В 150 километрах к северу от Санкт-Петербурга в карельских лесах находится Приозерск, бывший Кексгольм. Этот маленький городок имеет богатую историю — в хрониках он упоминается с XII века. Главной здешней достопримечательностью считается древняя крепость Корела, с которой связаны загадочные и мрачные страницы отечественной истории. В темнице именно этой крепости разворачивалась трагическая эпопея узника, который вошел в историю под прозвищем Безымянный. Некоторые небезосновательно сравнивают его со знаменитой «Железной Маской» — самым таинственным заключенным в мировой истории.
Из тьмы веков
Как гласят летописи, крепость в окрестностях Приозерска в начале XIV века заложили новгородцы, чтобы оборонять северо-западные рубежи своей республики от шведов, имевших виды на эти земли. Первоначально крепость Корéла, позаимствовавшая название у народа карелов, была деревянной — через 50 лет после основания она погибла при пожаре. В 1364-м ее выстроили заново уже из камня. Приграничный город рос и развивался: по переписи 1568 года тут насчитывалось 406 дворов (почти 2000 человек), четыре монастыря, четыре церкви и шесть мельниц.
В 1580 году во время Ливонской войны Корелу захватило шведское войско под началом полководца Понтуса Делагарди. Шведы расстреляли крепость из пушек, а потом дождались капитуляции гарнизона во главе с воеводой Алатыком Квашниным. Новые хозяева отстроили обветшавший крепостной «детинец» заново, но в 1595 году по итогам очередной войны Корела вернулась России. Спустя 15 лет, в разгар Смутного времени, шведы под началом сына Понтуса Якоба Делагарди вновь подступили к стенам Корелы.
Осада растянулась на полгода. Гарнизон в 2500 стрельцов и ополченцев во главе с воеводой Иваном Михайловичем Пушкиным (предком поэта) и епископом Сильвестром, отчаянно сопротивлялся до тех пор, пока большинство защитников не умерли от голода. В марте 1611-го Пушкин решил сдаться — из ворот вышли несколько десятков изможденных воинов и около сотни дошедших до полного истощения жителей. Всем им разрешили уйти, а шведам достался совершенно пустой город. Они дали ему новое название — Кексгольм.

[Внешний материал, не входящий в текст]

Text mining of the figure suggests these Homo sapiens genes: WNT7A, PAX2, EMX2, FGFR2, GRB2, SMAD5, SMAD1, DACH1, DACH2, TF, DMRT1, WNT4, GATA3, WNT9B
Text mining of the figure suggests these Mus musculus genes: H22, Wnt7a, Pax2, Emx2, Fgfr2, Grb2, ras, Baa1, Smad5, Smad1, Dach1, Dach2, Dmrt1, Wnt4, Gata3, Wnt9b

Caption: Cellular mechanisms and molecular pathways in Müllerian duct development. Several cellular mechanisms chronologically succeed during chicken Müllerian duct development (A). In (B), early stages in Müllerian duct development are governed by the BMP pathway regulating Pax2, activating the FGF/RAS/ERK pathway and promoting Lim1 expression and apical constriction control. Dach1/2 and Pax2 also regulate Lim1. Later, development proceeds through rostral-caudal elongation depending on Wolffian paracrine signals, such as Lim1-regulated Wnt9b, which activates the Wnt Canonical pathway. Besides, the PI3k/Akt pathway, coelomic epithelium signaling and Wnt4, Gata3, Gpr56, and Dmrt1 regulate elongation. Genes/pathways in bold are expressed/intrinsic to Müllerian epithelial cells, genes in light are expressed by mesonephric mesenchymal cells and genes in gray are expressed by Wolffian epithelial cells.
Paper: Mechanistic Drivers of Müllerian Duct Development and Differentiation Into the Oviduct. Laura Santana Gonzalez, et al. Front Cell Dev Biol. 2021;9:605301. PMC7982813, F2
Pathway figure: Cellular mechanisms and molecular pathways in Müllerian duct development
Pathway figure: Novel molecular pathways in Gorham disease: Implications for treatment
Paper: Novel molecular pathways in Gorham disease: Implications for treatment. Jeroen Hagendoorn, et al. Pediatr Blood Cancer. ;61(3):401-406. PMC4123459, F1
Text mining of the figure suggests these Mus musculus genes: Ifna, Lyve1, ras, Mtor

Caption: Lymphatic endothelial cell (LEC) markers shown to be variably expressed in Gorham tissues include cluster of differentiation (CD)-31 protein, lymphatic vessel endothelial hyaluronan receptor (LYVE)-1, and CD105. Growth factors stimulating (black arrows) LEC proliferation and macrophage activation in Gorham disease are shown (blue boxes) and include vascular endothelial growth factor (VEGF; though it may not have a direct effect on LECs in Gorham disease (dashed arrows)), VEGF-C, platelet-derived growth factor (PDGF)-BB, and basic fibroblast growth factor (bFGF). Binding of these ligands to their receptors—VEGF-receptor (R)-2, VEGFR-3, PDGFR-β, and FGFR—will trigger downstream signaling. Clinical inhibitors (orange boxes, red barred lines) of LEC surface receptor proteins and their ligands shown to affect disease progression in Gorham disease include humanized monoclonal antibody bevacizumab, thalidomide and interferon (IFN)-alpha. Imatinib mesylate (imatinib) inhibits signaling through the tyrosine kinase domain of PDGFR-β. Small molecule tyrosine kinase inhibitors (smTKI) that are now in development and in clinical trials may be able to block signaling through the tyrosine kinase domains of activated receptors or their downstream effectors. One promising agent—sirolimus—blocks the mTOR pathway, which is activated through the PI3K/Akt and Ras/Raf signaling pathways. However, there are many other signaling targets that may present potential therapeutic opportunities in Gorham disease. Radiation therapy also halts progression in Gorham disease (in part) by inhibiting LEC proliferation. Bisphosphonates inhibit increased osteoclast activity and the ensuing bone resorption.
Histidine ammonia-lyase (gene HAL, UniProt A7YWP4, BMDBP01131)

Organism: Bos taurus
Type: enzyme
EC: 4.3.1.3
General function: Amino acid transport and metabolism

Reactions
L-Histidine <=> Ammonia + Urocanic acid

Associated metabolites
L-Histidine; Urocanic acid

Pathways
Amino-acid degradation; Ammonia Recycling (SMP0087177); Histidine Metabolism (SMP0087219); L-histidine degradation into L-glutamate; N-formimidoyl-L-glutamate from L-histidine: step 1/3
RHEA:45260: tetracosanoate(out) = tetracosanoate(in)

Participants:
- tetracosanoate (outside): CHEBI:31014; formula C24H47O2, charge -1; SMILES CCCCCCCCCCCCCCCCCCCCCCCC(=O)[O-]
- tetracosanoate (inside): CHEBI:31014; formula C24H47O2, charge -1; SMILES CCCCCCCCCCCCCCCCCCCCCCCC(=O)[O-]
Reaction SMILES (left to right): CCCCCCCCCCCCCCCCCCCCCCCC(=O)[O-]>>CCCCCCCCCCCCCCCCCCCCCCCC(=O)[O-]
Status: approved, transport across a membrane, chemically balanced.
Specific form of: a very long-chain fatty acid(out) = a very long-chain fatty acid(in) (RHEA:86471)

Enzymes curated in Swiss-Prot (5 proteins, 5 organisms):
- Homo sapiens (Human): CD36, Platelet glycoprotein 4 (P16671; experimental; PMID:21395585)
- Rattus norvegicus (Rat): Cd36, Platelet glycoprotein 4 (Q07969; experimental; PMID:18332148)
- Bos taurus (Bovine): CD36, Platelet glycoprotein 4 (P26201; by similarity)
- Mesocricetus auratus (Golden hamster): CD36, Platelet glycoprotein 4 (P70110; by similarity)
- Mus musculus (Mouse): Cd36, Platelet glycoprotein 4 (Q08857; curator inference; PMID:18332148)

Literature: PMID:18332148, PMID:21395585
NrdR regulon
Thermosipho africanus TCF52B, RegPrecise 3

Biological process: Deoxyribonucleotide biosynthesis
Effector: Deoxyribonucleotides
Regulator family: NrdR
Regulator locus tag: THA_1521
Regulog: NrdR - Thermotogales
Regulator type: Transcription factor
Regulation mode: repressor
Size: 3 genes in 1 operons
Method: comparative genomics reconstruction; positions are relative to the first gene's start codon

Regulated operons:
Operon nrdD-nrdG-nrdJ
  Sites: AAACTATATATTGTAT at -91 (score 5.3); ATACAATATATTGTGG at -59 (score 5.5)
  nrdD (THA_677): Anaerobic ribonucleoside-triphosphate reductase (EC 1.17.4.2)
  nrdG (THA_676): Anaerobic ribonucleoside-triphosphate reductase-activating protein
  nrdJ (THA_675): B12-dependent ribonucleotide reductase (EC 1.17.4.1)
Ozanezumab (USAN/INN)
KEGG drug D10331

[Properties]
* Formula: C6446H10016N1712O2010S48
* Exact mass: 145104.0760
* Mol weight: 145193.98
* Type: Peptide Monoclonal antibody
* Sequence: (Heavy chain) QVQLVQSGAE VKKPGASVKV SCKASGYTFT SYWMHWVRQA PGQGLEWIGN INPSNGGTNY NEKFKSKATM TRDTSTSTAY MELSSLRSED TAVYYCELMQ GYWGQGTLVT VSSASTKGPS VFPLAPSSKS TSGGTAALGC LVKDYFPEPV TVSWNSGALT SGVHTFPAVL QSSGLYSLSS VVTVPSSSLG TQTYICNVNH KPSNTKVDKK VEPKSCDKTH TCPPCPAPEL AGAPSVFLFP PKPKDTLMIS RTPEVTCVVV DVSHEDPEVK FNWYVDGVEV HNAKTKPREE QYNSTYRVVS VLTVLHQDWL NGKEYKCKVS NKALPAPIEK TISKAKGQPR EPQVYTLPPS RDELTKNQVS LTCLVKGFYP SDIAVEWESN GQPENNYKTT PPVLDSDGSF FLYSKLTVDK SRWQQGNVFS CSVMHEALHN HYTQKSLSLS PGK (Light chain) DIVMTQSPLS NPVTLGQPVS ISCRSSKSLL YKDGKTYLNW FLQRPGQSPQ LLIYLMSTRA SGVPDRFSGG GSGTDFTLKI SRVEAEDVGV YYCQQLVEYP LTFGQGTKLE IKRTVAAPSV FIFPPSDEQL KSGTASVVCL LNNFYPREAK VQWKVDNALQ SGNSQESVTE QDSKDSTYSL SSTLTLSKAD YEKHKVYACE VTHQGLSSPV TKSFNRGEC (Disulfide bridge: H22-H96, H140-H196, H216-L219, H222-H'222, H225-H'225, H257-H317, H363-H421, H'22-H'96, H'140-H'196, H'216-L'219, H'257-H'-317, H'363-H'421, L23-L93, L139-L199, L'23-L'93, L'139-L'199)

[Efficacy]
* Nogo protein inhibitor

[Targets]
* RTN4

[Classification]
* Target-based classification of drugs > Not elsewhere classified > Cellular process > Membrane trafficking > RTN4

[Comment]
* Treatment of ALS and multiple sclerosis

[Cross-references]
* CAS: 1310680-64-8
* PubChem: 172232425
SynGO synapse annotation of Grm7
Organism: Rattus norvegicus
Type: Gene Ontology causal activity model
Rationale: An antibody against mGluR7a (G71) was used to localize mGluR7a in the rat hippocampus. Slices of rat brain were processed for immunogold EM and mGluR7a was found to localize to the presynape of perforant path CA1, CA3 and DG neurons and mossy fibers. Both symmetric and asymmetric synapses were observed 20/11/2017 Pim - Based on the known transmembrane topology of the protein, the "integral component of ... membrane" term was chosen.. Experimental description: Wistar, materials & methods
Gene products: Grm7

Annotated activities:
1. activity of Grm7 [PMID 9295396]
   occurs in: presynaptic active zone membrane (part of glutamatergic synapse (part of hippocampal formation)) [PMID 9295396]

2. activity of Grm7 [PMID 9295396]
   occurs in: presynaptic active zone membrane (part of GABA-ergic synapse (part of hippocampal formation)) [PMID 9295396]
A biochemical reaction

Equation:
sn-Glycerol 3-phosphate + D-Glucose <=> Glycerol + D-Glucose 6-phosphate

Compounds:
- D-Glucose (C00031, C6H12O6)
- D-Glucose 6-phosphate (C00092, C6H13O9P)
- sn-Glycerol 3-phosphate (C00093, C3H9O6P)
- Glycerol (C00116, C3H8O3)

Substrate-product pairs:
- D-Glucose / D-Glucose 6-phosphate (RC00017)
- sn-Glycerol 3-phosphate / Glycerol (RC00017)

This reaction is sn-glycerol-3-phosphate:D-glucose 6-phosphotransferase.
KEGG reaction R00850

Enzymes:
- glycerol-3-phosphate---glucose phosphotransferase (EC 2.7.1.142)

Cross-references:
- RHEA: 21291
Compound: Capsaicin
KEGG compound C06866

[Properties]
* Formula: C18H27NO3
* Exact mass: 305.1991
* Mol weight: 305.41

[Reactions]
* (6E)-8-Methylnon-6-enoyl-CoA + Vanillylamine <=> Capsaicin + CoA (R12626, EC 2.3.2.35)

[Pathways]
* Biosynthesis of various alkaloids (map00996)
* Biosynthesis of plant secondary metabolites (map01060)
* Biosynthesis of alkaloids derived from shikimate pathway (map01063)
* Metabolic pathways (map01100)
* Biosynthesis of secondary metabolites (map01110)
* Inflammatory mediator regulation of TRP channels (map04750)

[Classification]
* Lipids > FA  Fatty acyls > FA08 Fatty amides > FA0802 N-acyl amines
* Phytochemical compounds > Amino acid related compounds > Others > Capsaicinoids and derivatives
* Secondary metabolites in pathway maps [br08011.html] > Biosynthetic pathways and modules of secondary metabolites

[Comment]
* Same as: D00250

[Cross-references]
* CAS: 404-86-4
* PubChem: 9083
* ChEBI: 3374
* LIPIDMAPS: LMFA08020085
* PDB-CCD: 4DY[PDBj]
* NIKKAJI: J1.529F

В 1617 году по условиям Столбовского мира город официально отошел Швеции и пребывал под ее властью почти сто лет. Все это время скандинавское государство активно проводило на здешних землях политику «лютеранизации»: сюда на постоянное поселение перевозили финнов-ингерманландцев, перекрещивали коренное население, не пускали православных священников, а тех местных жителей, кто упрямо держался за веру отцов, облагали неподъемными налогами.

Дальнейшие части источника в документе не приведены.